- RECORDED INFORMATION:
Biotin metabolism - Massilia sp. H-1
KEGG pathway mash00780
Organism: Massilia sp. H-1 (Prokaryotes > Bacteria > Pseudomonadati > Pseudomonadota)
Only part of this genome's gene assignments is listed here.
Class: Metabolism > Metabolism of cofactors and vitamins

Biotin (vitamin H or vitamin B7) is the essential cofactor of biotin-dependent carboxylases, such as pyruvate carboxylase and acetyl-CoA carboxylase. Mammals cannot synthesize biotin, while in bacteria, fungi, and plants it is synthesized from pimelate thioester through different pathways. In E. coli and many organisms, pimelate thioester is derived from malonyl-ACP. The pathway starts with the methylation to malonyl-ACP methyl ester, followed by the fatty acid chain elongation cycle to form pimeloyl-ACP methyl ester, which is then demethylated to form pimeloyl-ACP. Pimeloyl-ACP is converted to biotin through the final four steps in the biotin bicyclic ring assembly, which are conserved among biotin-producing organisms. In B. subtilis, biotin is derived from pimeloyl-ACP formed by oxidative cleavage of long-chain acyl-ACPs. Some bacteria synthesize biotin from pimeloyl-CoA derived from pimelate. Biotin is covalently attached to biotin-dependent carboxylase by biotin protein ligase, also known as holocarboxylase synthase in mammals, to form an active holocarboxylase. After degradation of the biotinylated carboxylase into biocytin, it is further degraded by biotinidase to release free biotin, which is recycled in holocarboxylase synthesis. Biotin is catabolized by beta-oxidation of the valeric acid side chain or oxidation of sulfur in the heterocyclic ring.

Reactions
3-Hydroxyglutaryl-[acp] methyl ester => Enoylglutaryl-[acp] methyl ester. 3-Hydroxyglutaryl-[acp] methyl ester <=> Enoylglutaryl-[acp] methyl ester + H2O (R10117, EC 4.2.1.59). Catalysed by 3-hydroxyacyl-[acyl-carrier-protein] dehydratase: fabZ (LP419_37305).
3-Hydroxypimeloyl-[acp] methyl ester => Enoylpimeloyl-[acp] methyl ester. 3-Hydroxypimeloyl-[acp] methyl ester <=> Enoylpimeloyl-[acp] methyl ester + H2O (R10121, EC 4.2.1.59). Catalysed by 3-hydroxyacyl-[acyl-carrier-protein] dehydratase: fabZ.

- TASK ITEM:
Retype each entry without altering a single word.

- RESULT:
Biotin metabolism - Massilia sp. H-1
KEGG pathway mash00780
Organism: Massilia sp. H-1 (Prokaryotes > Bacteria > Pseudomonadati > Pseudomonadota)
Only part of this genome's gene assignments is listed here.
Class: Metabolism > Metabolism of cofactors and vitamins

Biotin (vitamin H or vitamin B7) is the essential cofactor of biotin-dependent carboxylases, such as pyruvate carboxylase and acetyl-CoA carboxylase. Mammals cannot synthesize biotin, while in bacteria, fungi, and plants it is synthesized from pimelate thioester through different pathways. In E. coli and many organisms, pimelate thioester is derived from malonyl-ACP. The pathway starts with the methylation to malonyl-ACP methyl ester, followed by the fatty acid chain elongation cycle to form pimeloyl-ACP methyl ester, which is then demethylated to form pimeloyl-ACP. Pimeloyl-ACP is converted to biotin through the final four steps in the biotin bicyclic ring assembly, which are conserved among biotin-producing organisms. In B. subtilis, biotin is derived from pimeloyl-ACP formed by oxidative cleavage of long-chain acyl-ACPs. Some bacteria synthesize biotin from pimeloyl-CoA derived from pimelate. Biotin is covalently attached to biotin-dependent carboxylase by biotin protein ligase, also known as holocarboxylase synthase in mammals, to form an active holocarboxylase. After degradation of the biotinylated carboxylase into biocytin, it is further degraded by biotinidase to release free biotin, which is recycled in holocarboxylase synthesis. Biotin is catabolized by beta-oxidation of the valeric acid side chain or oxidation of sulfur in the heterocyclic ring.

Reactions
3-Hydroxyglutaryl-[acp] methyl ester => Enoylglutaryl-[acp] methyl ester. 3-Hydroxyglutaryl-[acp] methyl ester <=> Enoylglutaryl-[acp] methyl ester + H2O (R10117, EC 4.2.1.59). Catalysed by 3-hydroxyacyl-[acyl-carrier-protein] dehydratase: fabZ (LP419_37305).
3-Hydroxypimeloyl-[acp] methyl ester => Enoylpimeloyl-[acp] methyl ester. 3-Hydroxypimeloyl-[acp] methyl ester <=> Enoylpimeloyl-[acp] methyl ester + H2O (R10121, EC 4.2.1.59). Catalysed by 3-hydroxyacyl-[acyl-carrier-protein] dehydratase: fabZ.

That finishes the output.